Con La Grazia, Paolo Sorrentino regresa al Festival de Venecia para inaugurar esta edición con su mejor película desde La gran belleza. Una obra que, sin abandonar su inconfundible estilo visual y narrativo, se sitúa en un terreno más contenido y reflexivo que en anteriores ocasiones. El filme sigue los últimos días en el cargo de Mariano De Santis, presidente de la República Italiana, enfrentado a decisiones que combinan la política, la ética y lo íntimo: una ley sobre la eutanasia, dos peticiones de indulto por crímenes pasionales y la sombra persistente de una viudedad reciente que lo obliga a revisar no solo su soledad, sino la fidelidad emocional de toda una vida compartida.
Aunque el arranque —con aviones militares dibujando la bandera italiana mientras se citan artículos de la Constitución sobre las funciones del presidente de la República— pueda sugerir una fábula institucional, La Grazia no es una película sobre política, sino sobre la condición humana. Sorrentino se aleja aquí del debate ideológico. No interesa si De Santis es conservador o progresista; lo que importa es qué queda de un hombre cuando debe soltar el poder, qué legado deja, cómo enfrenta el vacío.

Ambientada en gran parte en los fastuosos salones del Palazzo del Quirinale, Sorrentino construye una especie de corte íntima: una mezcla de colaboradores cercanos, amigos de la adolescencia y familiares. Esta decisión dramatúrgica permite no solo humanizar al presidente, sino también alejarse de la habitual representación de la política como un teatro de máscaras y traiciones. Aquí hay calidez, complicidad, relaciones con historia.
La Grazia también supone el octavo reencuentro del director con Toni Servillo, que da vida a De Santis con una interpretación majestuosa y contenida, alejada de excesos. Servillo dota al personaje de la entereza y la autoridad propias de un jefe de Estado, pero también de su inseguridad, sus dudas y su vulnerabilidad. Le acompaña una notable Anna Ferzetti como Dorotea, la hija jurista que equilibra el respeto y el rigor institucional con la ternura filial, y una divertida Milvia Marigliano, arrolladora en cada una de sus apariciones.

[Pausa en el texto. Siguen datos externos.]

A KEGG organism pathway
Organism: Flavobacterium azooxidireducens (Prokaryotes > Bacteria > Bacteroidota > Flavobacterium)

Reactions:
* UDP-N-acetyl-alpha-D-glucosamine => UDP-N-acetyl-3-(1-carboxyvinyl)-D-glucosamine. Phosphoenolpyruvate + UDP-N-acetyl-alpha-D-glucosamine <=> UDP-N-acetyl-3-(1-carboxyvinyl)-D-glucosamine + Orthophosphate (R00660, EC 2.5.1.7). Catalysed by UDP-N-acetylglucosamine 1-carboxyvinyltransferase: murA (M0M57_16580).
* UDP-N-acetyl-3-(1-carboxyvinyl)-D-glucosamine => UDP-N-acetylmuramate. UDP-N-acetylmuramate + NAD+ <=> UDP-N-acetyl-3-(1-carboxyvinyl)-D-glucosamine + NADH + H+ (R03191, EC 1.3.1.98). Catalysed by UDP-N-acetylmuramate dehydrogenase: murB (M0M57_10920).
* UDP-N-acetylmuramate => UDP-N-acetylmuramoyl-L-alanine. ATP + UDP-N-acetylmuramate + L-Alanine <=> ADP + Orthophosphate + UDP-N-acetylmuramoyl-L-alanine (R03193, EC 6.3.2.8). Catalysed by UDP-N-acetylmuramate--alanine ligase: murC (M0M57_03705).
* UDP-N-acetylmuramoyl-L-alanine => UDP-N-acetylmuramoyl-L-alanyl-D-glutamate. ATP + UDP-N-acetylmuramoyl-L-alanine + D-Glutamate <=> ADP + Orthophosphate + UDP-N-acetylmuramoyl-L-alanyl-D-glutamate (R02783, EC 6.3.2.9). Catalysed by UDP-N-acetylmuramoylalanine--D-glutamate ligase: murD (M0M57_03720).
* UDP-N-acetylmuramoyl-L-alanyl-gamma-D-glutamyl-L-lysine + D-Alanyl-D-alanine => UDPMurNAc(oyl-L-Ala-D-gamma-Glu-L-Lys-D-Ala-D-Ala). ATP + UDP-N-acetylmuramoyl-L-alanyl-gamma-D-glutamyl-L-lysine + D-Alanyl-D-alanine <=> ADP + Orthophosphate + UDPMurNAc(oyl-L-Ala-D-gamma-Glu-L-Lys-D-Ala-D-Ala) (R04573, EC 6.3.2.10). Catalysed by UDP-N-acetylmuramoyl-tripeptide--D-alanyl-D-alanine ligase: murF (M0M57_03125).
* UDPMurNAc(oyl-L-Ala-D-gamma-Glu-L-Lys-D-Ala-D-Ala) + di-trans,poly-cis-Undecaprenyl phosphate => MurAc(oyl-L-Ala-D-gamma-Glu-L-Lys-D-Ala-D-Ala)-diphospho-undecaprenol. UDPMurNAc(oyl-L-Ala-D-gamma-Glu-L-Lys-D-Ala-D-Ala) + di-trans,poly-cis-Undecaprenyl phosphate <=> UMP + MurAc(oyl-L-Ala-D-gamma-Glu-L-Lys-D-Ala-D-Ala)-diphospho-undecaprenol (R05629, EC 2.7.8.13). Catalysed by phospho-N-acetylmuramoyl-pentapeptide-transferase: mraY (M0M57_03725).
* MurAc(oyl-L-Ala-D-gamma-Glu-L-Lys-D-Ala-D-Ala)-diphospho-undecaprenol => Undecaprenyl-diphospho-N-acetylmuramoyl-(N-acetylglucosamine)-L-alanyl-gamma-D-glutamyl-L-lysyl-D-alanyl-D-alanine. MurAc(oyl-L-Ala-D-gamma-Glu-L-Lys-D-Ala-D-Ala)-diphospho-undecaprenol + UDP-N-acetyl-alpha-D-glucosamine <=> Undecaprenyl-diphospho-N-acetylmuramoyl-(N-acetylglucosamine)-L-alanyl-gamma-D-glutamyl-L-lysyl-D-alanyl-D-alanine + UDP (R05662, EC 2.4.1.227). Catalysed by UDP-N-acetylglucosamine--N-acetylmuramyl-(pentapeptide) pyrophosphoryl-undecaprenol N-acetylglucosamine transferase: murG (M0M57_03710).
* UDP-N-acetylmuramoyl-L-alanyl-D-glutamate => UDP-N-acetylmuramoyl-L-alanyl-gamma-D-glutamyl-meso-2,6-diaminopimelate. ATP + UDP-N-acetylmuramoyl-L-alanyl-D-glutamate + meso-2,6-Diaminoheptanedioate <=> ADP + Orthophosphate + UDP-N-acetylmuramoyl-L-alanyl-gamma-D-glutamyl-meso-2,6-diaminopimelate (R02788, EC 6.3.2.13). Catalysed by UDP-N-acetylmuramoyl-L-alanyl-D-glutamate--2,6-diaminopimelate ligase: M0M57_03730.
* UDP-N-acetylmuramoyl-L-alanyl-gamma-D-glutamyl-meso-2,6-diaminopimelate + D-Alanyl-D-alanine => UDP-N-acetylmuramoyl-L-alanyl-D-glutamyl-6-carboxy-L-lysyl-D-alanyl-D-alanine. ATP + UDP-N-acetylmuramoyl-L-alanyl-gamma-D-glutamyl-meso-2,6-diaminopimelate + D-Alanyl-D-alanine <=> ADP + Orthophosphate + UDP-N-acetylmuramoyl-L-alanyl-D-glutamyl-6-carboxy-L-lysyl-D-alanyl-D-alanine (R04617, EC 6.3.2.10). Catalysed by UDP-N-acetylmuramoyl-tripeptide--D-alanyl-D-alanine ligase: murF.
* UDP-N-acetylmuramoyl-L-alanyl-D-glutamyl-6-carboxy-L-lysyl-D-alanyl-D-alanine + di-trans,poly-cis-Undecaprenyl phosphate => Undecaprenyl-diphospho-N-acetylmuramoyl-L-alanyl-D-glutamyl-meso-2,6-diaminopimeloyl-D-alanyl-D-alanine. UDP-N-acetylmuramoyl-L-alanyl-D-glutamyl-6-carboxy-L-lysyl-D-alanyl-D-alanine + di-trans,poly-cis-Undecaprenyl phosphate <=> UMP + Undecaprenyl-diphospho-N-acetylmuramoyl-L-alanyl-D-glutamyl-meso-2,6-diaminopimeloyl-D-alanyl-D-alanine (R05630, EC 2.7.8.13). Catalysed by phospho-N-acetylmuramoyl-pentapeptide-transferase: mraY.
* Undecaprenyl-diphospho-N-acetylmuramoyl-L-alanyl-D-glutamyl-meso-2,6-diaminopimeloyl-D-alanyl-D-alanine => Undecaprenyl-diphospho-N-acetylmuramoyl-(N-acetylglucosamine)-L-alanyl-D-glutamyl-meso-2,6-diaminopimeloyl-D-alanyl-D-alanine. Undecaprenyl-diphospho-N-acetylmuramoyl-L-alanyl-D-glutamyl-meso-2,6-diaminopimeloyl-D-alanyl-D-alanine + UDP-N-acetyl-alpha-D-glucosamine <=> Undecaprenyl-diphospho-N-acetylmuramoyl-(N-acetylglucosamine)-L-alanyl-D-glutamyl-meso-2,6-diaminopimeloyl-D-alanyl-D-alanine + UDP (R05032, EC 2.4.1.227). Catalysed by UDP-N-acetylglucosamine--N-acetylmuramyl-(pentapeptide) pyrophosphoryl-undecaprenol N-acetylglucosamine transferase: murG.
* UDP-N-acetyl-3-(1-carboxyvinyl)-D-glucosamine => UDP-N-acetylmuramate. UDP-N-acetylmuramate + NADP+ <=> UDP-N-acetyl-3-(1-carboxyvinyl)-D-glucosamine + NADPH + H+ (R03192, EC 1.3.1.98). Catalysed by UDP-N-acetylmuramate dehydrogenase: murB.
* D-Alanine <=> D-Alanyl-D-alanine. ATP + 2 D-Alanine <=> ADP + Orthophosphate + D-Alanyl-D-alanine (R01150, EC 6.3.2.4). Catalysed by D-alanine-D-alanine ligase: M0M57_16010.
* trans,trans-Farnesyl diphosphate => di-trans,poly-cis-Undecaprenyl diphosphate. trans,trans-Farnesyl diphosphate + 8 Isopentenyl diphosphate <=> di-trans,poly-cis-Undecaprenyl diphosphate + 8 Diphosphate (R06447, EC 2.5.1.31). Catalysed by undecaprenyl diphosphate synthase: M0M57_04420.
* di-trans,poly-cis-Undecaprenyl diphosphate => di-trans,poly-cis-Undecaprenyl phosphate. di-trans,poly-cis-Undecaprenyl diphosphate + H2O <=> di-trans,poly-cis-Undecaprenyl phosphate + Orthophosphate (R05627, EC 3.6.1.27). Catalysed by undecaprenyl-diphosphatase: uppP (M0M57_08390); undecaprenyl-diphosphatase: M0M57_03845.

Other genes on the map:
* mtgA (M0M57_07640): monofunctional biosynthetic peptidoglycan transglycosylase [K03814; EC 2.4.99.28]
* M0M57_07380: PBP1A family penicillin-binding protein [K05366; EC 2.4.99.28, 3.4.16.4]
* pbpC (M0M57_05025): penicillin-binding protein 1C [K05367; EC 2.4.99.28]
* mrdA (M0M57_09220): penicillin-binding protein 2 [K05515; EC 3.4.16.4]
* M0M57_03735: transpeptidase family protein [K03587; EC 3.4.16.4]

The pathway described above: Peptidoglycan biosynthesis - Flavobacterium azooxidireducens
KEGG pathway faz00550
Class: Metabolism > Glycan biosynthesis and metabolism

Peptidoglycan is a macromolecule made of long aminosugar strands cross-linked by short peptides. It forms the cell wall in bacteria surrounding the cytoplasmic membrane. The glycan strands are typically comprised of repeating N-acetylglucosamine (GlcNAc) and N-acetylmuramic acid (MurNAc) disaccharides. Each MurNAc is linked to a peptide of three to five amino acid residues. Disaccharide subunits are first assembled on the cytoplasmic side of the bacterial membrane on a polyisoprenoid anchor (lipid I and II). Polymerization of disaccharide subunits by transglycosylases and cross-linking of glycan strands by transpeptidases occur on the other side of the membrane. Bacterial cell wall biosynthesis inhibitors form a major class of antibiotics.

Aunque siguen presentes las marcas de la casa —su potencia visual cuidada al detalle, el surrealismo, el humor sutil, el gusto por lo insólito, la música como contrapunto narrativo—, Sorrentino controla aquí la grandilocuencia y la ornamentación. La belleza está, pero no arrolla. Hay más pausa que deslumbramiento, más introspección que fuegos artificiales. Incluso la banda sonora, dominada por la electrónica y el rap italiano, se pone al servicio del relato con más medida que protagonismo. Solamente algunos diálogos demasiado explicativos y poco esperables en un director con la capacidad visual de Sorrentino no están a la altura del conjunto.
Sorrentino, a pesar de ser para muchos el director italiano más renombrado de los últimos tiempos, ha presentado la mayoría de sus filmes en Cannes, con solo dos excepciones notables a concurso en Venecia: Fue la mano de Dios (2021), por la que se llevó el León de Plata – Gran Premio del Jurado y el premio Marcello Mastroianni al mejor joven intérprete para Filippo Scotti, y ahora La Grazia, que confirma una madurez creativa menos barroca, pero igual de profunda. Si La gran belleza era la crónica de una decadencia luminosa, La Grazia es la de una despedida silenciosa. En ambos casos, el vértigo es el mismo: el de mirarse en el espejo del tiempo.